A member, as defined under article IV, section 1(a), (b), or (c) retired under section 1 above shall receive the following benefits:

(a) If such member shall not at the time of his retirement have a total of twenty-five years of creditable service, he shall receive a disability pension of sixty-six and two thirds percent of his final compensation at the time of his retirement.

(b) If such member, at the time of his retirement, shall have a total of twenty-five years or more of creditable service or on the expiration of the period when a member retired and receiving benefits under (a) above would have such total had he continued in active service, he shall receive a reduced disability allowance computed in the same manner as the allowance provided in Part A of this Article with optional benefits as provided in Part H of this Article. [Tit IX, ch VII, art VI.]

The present plaintiffs were retired because of disability

at times when each had not attained twenty-five years of

creditable service. Each employee received two thirds of his

final compensation at the time of retirement in accordance

with art VI, part B, § 2(a) of the city charter.

However, the plaintiffs’ benefits were reduced pursuant

to § 2(b) of the city charter when each plaintiff reached what

would have been twenty-five years of creditable service. The

amount of “reduced disability allowance,” by the terms of

subsection (b)’s reduction provision, was “computed in the

same manner as the allowance provided in Part A of this

Article with optional benefits as provided in Part H of this

Article.” Part A is entitled “Service Retirement Allowance,”

and discusses the standard retirement allowance.1

The plaintiffs initially received the two-thirds

disability allowance provided by § 2(a) in lieu of receiving

worker’s compensation benefits. Those payments are not at

In other words, part A is not disability based.

issue on appeal. The issue on appeal, instead, is the

contention that the plaintiffs were impermissibly reduced

pursuant to § 2(b). According to the plaintiffs, they were

entitled to receive both worker’s compensation benefits and

municipal benefits because the benefits received by the

plaintiffs under the municipal plan were changed from injury­ based benefits to retirement benefits when each plaintiff had

twenty-five years of creditable service. The defendants

contend that § 2(b) is part of an overall disability

retirement plan under which the plaintiffs elected to receive

benefits after they were injured. Thus, the defendants argue,

the benefits provided in the plan are akin to worker’s

compensation benefits, and the plaintiffs are precluded from

receiving “dual” benefits by § 161 of the WDCA.

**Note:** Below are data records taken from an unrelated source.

AGORA2 Staphylococcus epidermidis NIHLM049: Glyoxylate and dicarboxylate metabolism
Organism: Staphylococcus epidermidis NIHLM049
6 reactions and 12 genes.

1. 2-Hydroxy-3-oxoadipate glyoxylate-lyase (carboxylating)
   2-Hydroxy-3-oxoadipate + CO2 <-> 2-Oxoglutarate + glyoxylate + H+  (cytosol)
   Genes: HMPREF9987_RS06715

2. glu-L[c]:ferredoxin oxidoreductase (transaminating), EC 1.4.7.1
   Oxidized ferredoxin + 2 L-glutamate <-> 2-Oxoglutarate + Reduced ferredoxin + L-glutamine  (cytosol)
   Genes: 979207.3.1973_5.peg

3. Glyoxylate Oxidase
   glyoxylate + H2O + NAD+ -> 2 H+ + NADH + oxalate(2-)  (cytosol)
   Genes: WP_002469543.1 or EQW00_RS04705 [WP_001830423.1] or HMPREF9987_RS10475 or EQW00_RS04095 [WP_001832742.1] or WP_002456688.1 or HMPREF9987_RS09900

4. Glycolate dehydrogenase (NAD), EC 1.1.1.26
   glyoxylate + H+ + NADH -> glycolate + NAD+  (cytosol)
   Genes: ((HMPREF9987_RS07555 or HMPREF9987_RS02490) and (HMPREF9987_RS07555 or HMPREF9987_RS02490)) or (HMPREF9987_RS07555 or HMPREF9987_RS02490) or WP_002477137.1

5. Glycolate Dehydrogenase (NADP), EC 1.1.1.79
   glyoxylate + H+ + NADPH -> glycolate + NADP+  (cytosol)
   Genes: (HMPREF9987_RS02490 or HMPREF9987_RS07555) and (HMPREF9987_RS02490 or HMPREF9987_RS07555)

6. Phosphoglycolate Phosphatase, EC 3.1.3.18
   2-phosphonatoglycolate(3-) + H2O -> glycolate + phosphate  (cytosol)
   Genes: HMPREF9987_RS02410

Genes: HMPREF9987_RS06715, 979207.3.1973_5.peg, WP_002469543.1, EQW00_RS04705, HMPREF9987_RS10475, EQW00_RS04095, WP_002456688.1, HMPREF9987_RS09900, HMPREF9987_RS07555, HMPREF9987_RS02490, WP_002477137.1, HMPREF9987_RS02410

Thus, in order to fully analyze the parties’ arguments,

it is necessary to examine the language of the municipal plan

under which the plaintiffs are currently entitled to receive

benefits, to consider the language of limitation used in

§ 161, and to determine whether that language of limitation

allows the plaintiffs to recover benefits under both the

municipal plan and under the WDCA. The language of the

charter is provided above. The disputed statutory “election

provision” of § 161(1)(c) reads as follows:

Police officers, fire fighters, or employees of the police or fire departments, or their dependents,

in municipalities or villages of this state providing like benefits, may waive the provisions of this act and accept like benefits that are provided by the municipality or village but shall not be entitled to like benefits from both the municipality or village and this act . . . .” [Emphasis added.]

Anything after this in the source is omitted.